Abstract 4193: New Left Bundle Branch Block in ST-Elevation Myocardial Infarction Patients Undergoing Primary Percutaneous Coronary Intervention
Background: Based on data from early fibrinolytic trials, ACC/AHA STEMI guidelines recommend that patients (pts) presenting with ischemic symptoms and new left bundle branch block (LBBB) receive immediate reperfusion therapy, either fibrinolysis or percutaneous coronary intervention (PCI). Data from the PCI era of reperfusion therapy for suspected AMI in pts presenting with LBBB are scant. Our objective was to determine the prevalence, clinical and angiographic characteristics and outcomes in pts with ischemic symptoms and new LBBB undergoing emergent angiography in two large regional STEMI systems.

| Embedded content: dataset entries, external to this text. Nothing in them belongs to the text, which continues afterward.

Pathway: Nucleotide metabolism - Shinella sp. XGS7
KEGG pathway shin01232
Organism: Shinella sp. XGS7 (Prokaryotes > Bacteria > Alphaproteobacteria > Shinella)
Only part of this genome's gene assignments is listed here.
Class: Pathway map

## Guanine ribonucleotide biosynthesis, IMP => GDP,GTP (module M00050, complete in this genome)
1) IMP => Xanthosine 5'-phosphate. IMP + NAD+ + H2O <=> Xanthosine 5'-phosphate + NADH + H+ (R01130, EC 1.1.1.205). Catalysed by IMP dehydrogenase: guaB (LHJ69_13010).
2) Xanthosine 5'-phosphate => GMP. ATP + Xanthosine 5'-phosphate + Ammonia <=> AMP + Diphosphate + GMP (R01230, EC 6.3.5.2). Catalysed by GMP synthase (glutamine-hydrolysing): LHJ69_02185. Alternatively: ATP + Xanthosine 5'-phosphate + L-Glutamine + H2O <=> AMP + Diphosphate + GMP + L-Glutamate (R01231, EC 6.3.5.2). Catalysed by GMP synthase (glutamine-hydrolysing): LHJ69_02185.
3) GMP <=> GDP. ATP + GMP <=> ADP + GDP (R00332, EC 2.7.4.8). Catalysed by guanylate kinase: gmk (LHJ69_19385).
4) GDP <=> GTP. ATP + GDP <=> ADP + GTP (R00330, EC 2.7.4.6). Catalysed by nucleoside-diphosphate kinase: ndk (LHJ69_20575).

## Pyrimidine ribonucleotide biosynthesis, UMP => UDP/UTP,CDP/CTP (module M00052, complete in this genome)
1) UMP <=> UDP. ATP + UMP <=> ADP + UDP (R00158, EC 2.7.4.22). Catalysed by uridylate kinase: pyrH (LHJ69_20455).
2) UDP <=> UTP. ATP + UDP <=> ADP + UTP (R00156, EC 2.7.4.6). Catalysed by nucleoside-diphosphate kinase: ndk.
3) UTP => CTP. ATP + UTP + Ammonia <=> ADP + Orthophosphate + CTP (R00571, EC 6.3.4.2). Catalysed by CTP synthase: LHJ69_17585. Alternatively: ATP + UTP + L-Glutamine + H2O <=> ADP + Orthophosphate + CTP + L-Glutamate (R00573, EC 6.3.4.2). Catalysed by CTP synthase: LHJ69_17585.
4) CTP <=> CDP. ATP + CDP <=> ADP + CTP (R00570, EC 2.7.4.6). Catalysed by nucleoside-diphosphate kinase: ndk.

## Pyrimidine deoxyribonucleotide biosynthesis, UDP => dTTP (module M00938, complete in this genome)
1) UDP <=> dUDP. Reaction R02018. No gene of this genome is placed on this step.
2) dUDP <=> dUTP. ATP + dUDP <=> ADP + dUTP (R02331, EC 2.7.4.6). Catalysed by nucleoside-diphosphate kinase: ndk.
3) dUTP => dUMP. dUTP + H2O <=> dUMP + Diphosphate (R02100, EC 3.6.1.23). Catalysed by dUTP diphosphatase: dut (LHJ69_14630).
4) dUMP => dTMP. Reaction R02101 or R06613. No gene of this genome is placed on this step.
5) dTMP => dTDP. ATP + dTMP <=> ADP + dTDP (R02094, EC 2.7.4.9). Catalysed by dTMP kinase: tmk (LHJ69_16180).
6) dTDP <=> dTTP. ATP + dTDP <=> ADP + dTTP (R02093, EC 2.7.4.6). Catalysed by nucleoside-diphosphate kinase: ndk.

## Adenine ribonucleotide biosynthesis, IMP => ADP,ATP (module M00049, complete in this genome)
1) IMP => N6-(1,2-Dicarboxyethyl)-AMP. Reaction R01135. No gene of this genome is placed on this step.
2) N6-(1,2-Dicarboxyethyl)-AMP => AMP. N6-(1,2-Dicarboxyethyl)-AMP <=> Fumarate + AMP (R01083, EC 4.3.2.2). Catalysed by adenylosuccinate lyase: purB (LHJ69_02300).
3) AMP <=> ADP. ATP + AMP <=> 2 ADP (R00127, EC 2.7.4.3). Catalysed by adenylate kinase: adk (LHJ69_13175).
4) ADP <=> ATP. ATP + NDP <=> ADP + Nucleoside triphosphate (R00331, EC 2.7.4.6). Catalysed by nucleoside-diphosphate kinase: ndk.

## Deoxyribonucleotide biosynthesis, ADP/GDP/CDP/UDP => dATP/dGTP/dCTP/dUTP (module M00053, partly present)
1) ADP => dADP. Reaction R02017. No gene of this genome is placed on this step.
2) dADP <=> dATP. ATP + dADP <=> ADP + dATP (R01137, EC 2.7.4.6). Catalysed by nucleoside-diphosphate kinase: ndk.
3) New starting compound: GDP => dGDP. Reaction R02019. No gene of this genome is placed on this step.
4) dGDP <=> dGTP. ATP + dGDP <=> ADP + dGTP (R01857, EC 2.7.4.6). Catalysed by nucleoside-diphosphate kinase: ndk.
5) New starting compound: CDP => dCDP. Reaction R02024. No gene of this genome is placed on this step.
6) dCDP <=> dCTP. ATP + dCDP <=> ADP + dCTP (R02326, EC 2.7.4.6). Catalysed by nucleoside-diphosphate kinase: ndk.
7) New starting compound: UDP <=> dUDP. Reaction R02018. No gene of this genome is placed on this step.
8) dUDP <=> dUTP. Reaction R02331 (ndk), as in step 2 of module M00938.

## Adenine ribonucleotide degradation, AMP => Urate (module M00958, partly present)
1) AMP => IMP. Reaction R00181. No gene of this genome is placed on this step.
2) IMP => Inosine. IMP + H2O <=> Inosine + Orthophosphate (R01126, EC 3.1.3.5). Catalysed by 5'/3'-nucleotidase: surE (LHJ69_18505).
3) From the substrate of step 1: AMP => Adenosine. AMP + H2O <=> Adenosine + Orthophosphate (R00183, EC 3.1.3.5). Catalysed by 5'/3'-nucleotidase: surE.
4) Adenosine => Inosine. Adenosine + H2O <=> Inosine + Ammonia (R01560, EC 3.5.4.4). Catalysed by purine-nucleoside/S-methyl-5'-thioadenosine phosphorylase / adenosine deaminase: pgeF (LHJ69_10915).
5) Inosine <=> Hypoxanthine. Inosine + Orthophosphate <=> Hypoxanthine + alpha-D-Ribose 1-phosphate (R01863, EC 2.4.2.1). Catalysed by purine-nucleoside/S-methyl-5'-thioadenosine phosphorylase / adenosine deaminase: pgeF.
6) Hypoxanthine => Xanthine. Reaction R01768 or R01769. No gene of this genome is placed on this step.
7) Xanthine => Urate. Reaction R02103 or R02107. No gene of this genome is placed on this step.

## Guanine ribonucleotide degradation, GMP => Urate (module M00959, partly present)
1) GMP => Guanosine. GMP + H2O <=> Guanosine + Orthophosphate (R01227, EC 3.1.3.5). Catalysed by 5'/3'-nucleotidase: surE.
2) Guanosine <=> Guanine. Guanosine + Orthophosphate <=> Guanine + alpha-D-Ribose 1-phosphate (R02147, EC 2.4.2.1). Catalysed by purine-nucleoside/S-methyl-5'-thioadenosine phosphorylase / adenosine deaminase: pgeF.
3) Guanine => Xanthine. Guanine + H2O <=> Xanthine + Ammonia (R01676, EC 3.5.4.3). Catalysed by guanine deaminase: guaD (LHJ69_10510).
4) Xanthine => Urate. Reaction R02103 or R02107. No gene of this genome is placed on this step.

## Further reactions
* dGTP => Deoxyguanosine. dGTP + H2O <=> Deoxyguanosine + Triphosphate (R01856, EC 3.1.5.1). Catalysed by dGTPase: LHJ69_09390.
* dGMP => Deoxyguanosine. dGMP + H2O <=> Deoxyguanosine + Orthophosphate (R01968, EC 3.1.3.5). Catalysed by 5'/3'-nucleotidase: surE.
* dGMP <=> dGDP. ATP + dGMP <=> ADP + dGDP (R02090, EC 2.7.4.8). Catalysed by guanylate kinase: gmk.
* Uracil => UMP. UMP + Diphosphate <=> Uracil + 5-Phospho-alpha-D-ribose 1-diphosphate (R00966, EC 2.4.2.9). Catalysed by uracil phosphoribosyltransferase: upp (LHJ69_15545); pyrimidine operon attenuation protein / uracil phosphoribosyltransferase: pyrR (LHJ69_09900).
* UMP => Uridine. UMP + H2O <=> Uridine + Orthophosphate (R00963, EC 3.1.3.5). Catalysed by 5'/3'-nucleotidase: surE.
* Uridine => UMP. ATP + Uridine <=> ADP + UMP (R00964, EC 2.7.1.48). Catalysed by uridine kinase: udk (LHJ69_08830).
* Uridine => UMP. GTP + Uridine <=> GDP + UMP (R00968, EC 2.7.1.48). Catalysed by uridine kinase: udk.
* CMP => Cytidine. CMP + H2O <=> Cytidine + Orthophosphate (R00511, EC 3.1.3.5). Catalysed by 5'/3'-nucleotidase: surE.
* Cytidine => CMP. ATP + Cytidine <=> ADP + CMP (R00513, EC 2.7.1.48). Catalysed by uridine kinase: udk.
* Cytidine => CMP. GTP + Cytidine <=> GDP + CMP (R00517, EC 2.7.1.48). Catalysed by uridine kinase: udk.
* Cytidine => Uridine. Cytidine + H2O <=> Uridine + Ammonia (R01878, EC 3.5.4.5). Catalysed by cytidine deaminase: cdd (LHJ69_14600).
* dCMP => dUMP. dCMP + H2O <=> dUMP + Ammonia (R01663, EC 3.5.4.12). Catalysed by dCMP deaminase: LHJ69_20080.
* dUMP => dUDP. ATP + dUMP <=> ADP + dUDP (R02098, EC 2.7.4.9). Catalysed by dTMP kinase: tmk.
* dUMP => Deoxyuridine. dUMP + H2O <=> Deoxyuridine + Orthophosphate (R02102, EC 3.1.3.5). Catalysed by 5'/3'-nucleotidase: surE.
* dCMP => Deoxycytidine. dCMP + H2O <=> Deoxycytidine + Orthophosphate (R01664, EC 3.1.3.5). Catalysed by 5'/3'-nucleotidase: surE.
* Deoxycytidine => Deoxyuridine. Deoxycytidine + H2O <=> Deoxyuridine + Ammonia (R02485, EC 3.5.4.5). Catalysed by cytidine deaminase: cdd.
* dTMP => Thymidine. dTMP + H2O <=> Thymidine + Orthophosphate (R01569, EC 3.1.3.5). Catalysed by 5'/3'-nucleotidase: surE.
* Thymidine <=> Thymine. Thymidine + Orthophosphate <=> Thymine + 2-Deoxy-D-ribose 1-phosphate (R01570, EC 2.4.2.4). Catalysed by thymidine phosphorylase: deoA (LHJ69_14615).
* Adenosine <=> Adenine. Adenosine + Orthophosphate <=> Adenine + alpha-D-Ribose 1-phosphate (R01561, EC 2.4.2.1). Catalysed by purine-nucleoside/S-methyl-5'-thioadenosine phosphorylase / adenosine deaminase: pgeF.
* Xanthosine 5'-phosphate => Xanthosine. Xanthosine 5'-phosphate + H2O <=> Xanthosine + Orthophosphate (R02719, EC 3.1.3.5). Catalysed by 5'/3'-nucleotidase: surE.
* XTP => Xanthosine 5'-phosphate. XTP + H2O <=> Xanthosine 5'-phosphate + Diphosphate (R02720, EC 3.6.1.66). Catalysed by XTP/dITP diphosphohydrolase: rdgB (LHJ69_19360).
* dIDP <=> dITP. ATP + dIDP <=> ADP + dITP (R03530, EC 2.7.4.6). Catalysed by nucleoside-diphosphate kinase: ndk.
* dITP => 2'-Deoxyinosine 5'-phosphate. dITP + H2O <=> 2'-Deoxyinosine 5'-phosphate + Diphosphate (R03531, EC 3.6.1.66). Catalysed by XTP/dITP diphosphohydrolase: rdgB.
* 2'-Deoxyinosine 5'-phosphate => Deoxyinosine. 2'-Deoxyinosine 5'-phosphate + H2O <=> Deoxyinosine + Orthophosphate (R12958, EC 3.1.3.5). Catalysed by 5'/3'-nucleotidase: surE.
* IDP <=> ITP. ATP + IDP <=> ADP + ITP (R00722, EC 2.7.4.6). Catalysed by nucleoside-diphosphate kinase: ndk.
* dAMP <=> dADP. ATP + dAMP <=> ADP + dADP (R01547, EC 2.7.4.3). Catalysed by adenylate kinase: adk.
* dAMP => Deoxyadenosine. dAMP + H2O <=> Deoxyadenosine + Orthophosphate (R02088, EC 3.1.3.5). Catalysed by 5'/3'-nucleotidase: surE.

## Modules complete in this genome
* Adenine ribonucleotide biosynthesis, IMP => ADP,ATP (M00049)
* Guanine ribonucleotide biosynthesis, IMP => GDP,GTP (M00050)
* Pyrimidine ribonucleotide biosynthesis, UMP => UDP/UTP,CDP/CTP (M00052)
* Pyrimidine deoxyribonucleotide biosynthesis, UDP => dTTP (M00938)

Methods: Data were pooled from the Level 1 MI program at Minneapolis Heart Institute at Abbott Northwestern Hospital and the STAT Heart/Star90 program at Prairie Cardiovascular in Springfield, IL. We compared the clinical and angiographic characteristics and outcomes of suspected STEMI pts with and without new LBBB.
Results: Of the 3,310 consecutive suspected STEMI pts in the prospective registries from March 2003 to May 2008, 2.8% (n=94) had a new LBBB. Baseline characteristics of those with and without LBBB were compared (Table⇓). Pts with new LBBB were older, more likely to be female and have a previous history of coronary artery disease. They were less likely to have a clear culprit coronary artery (59% vs. 86% p<0.0001), to require emergent PCI (53% vs. 80% p<0.0001) or to have positive cardiac biomarkers (64% vs. 81% p<0.001). Despite the higher false positive rate, pts with new LBBB had a lower mean ejection fraction (41.2% vs. 46.5% p=0.0002) and higher in-hospital mortality (9.6% vs. 4.5% p=0.039).
Conclusion: Due to the relatively high false positive rate and high risk features in pts with suspected AMI and new LBBB, the optimal reperfusion strategy may be emergent angiography and primary PCI, similar to that recommended for cardiogenic shock. Guidelines regarding reperfusion strategies for new LBBB need to be updated to reflect data from the PCI era.